Recorded information |
4032. MAR10125
   ATP [cytosol] + H2O [cytosol] + tauro-hyodeoxycholic acid [cytosol] → ADP [cytosol] + H+ [cytosol] + Pi [cytosol] + tauro-hyodeoxycholic acid [extracellular]
   Genes: ABCB11 or ABCC3
   Evidence: PMID 17404808, 19498215 Closed in the default model.

4033. MAR10127
   2 Na+ [extracellular] + tauro-hyodeoxycholic acid [extracellular] → 2 Na+ [cytosol] + tauro-hyodeoxycholic acid [cytosol]
   Genes: SLC10A1
   Evidence: PMID 17404808, 19498215 Closed in the default model.

Boundary reactions, extracellular, both ways: lathosterol.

Task details |
Start from the line that holds "Genes: ABCB11 or ABCC3" and print each line to the end of the records exactly, leaving out everything before it.

Exercise result |
   Genes: ABCB11 or ABCC3
   Evidence: PMID 17404808, 19498215 Closed in the default model.

4033. MAR10127
   2 Na+ [extracellular] + tauro-hyodeoxycholic acid [extracellular] → 2 Na+ [cytosol] + tauro-hyodeoxycholic acid [cytosol]
   Genes: SLC10A1
   Evidence: PMID 17404808, 19498215 Closed in the default model.

Boundary reactions, extracellular, both ways: lathosterol.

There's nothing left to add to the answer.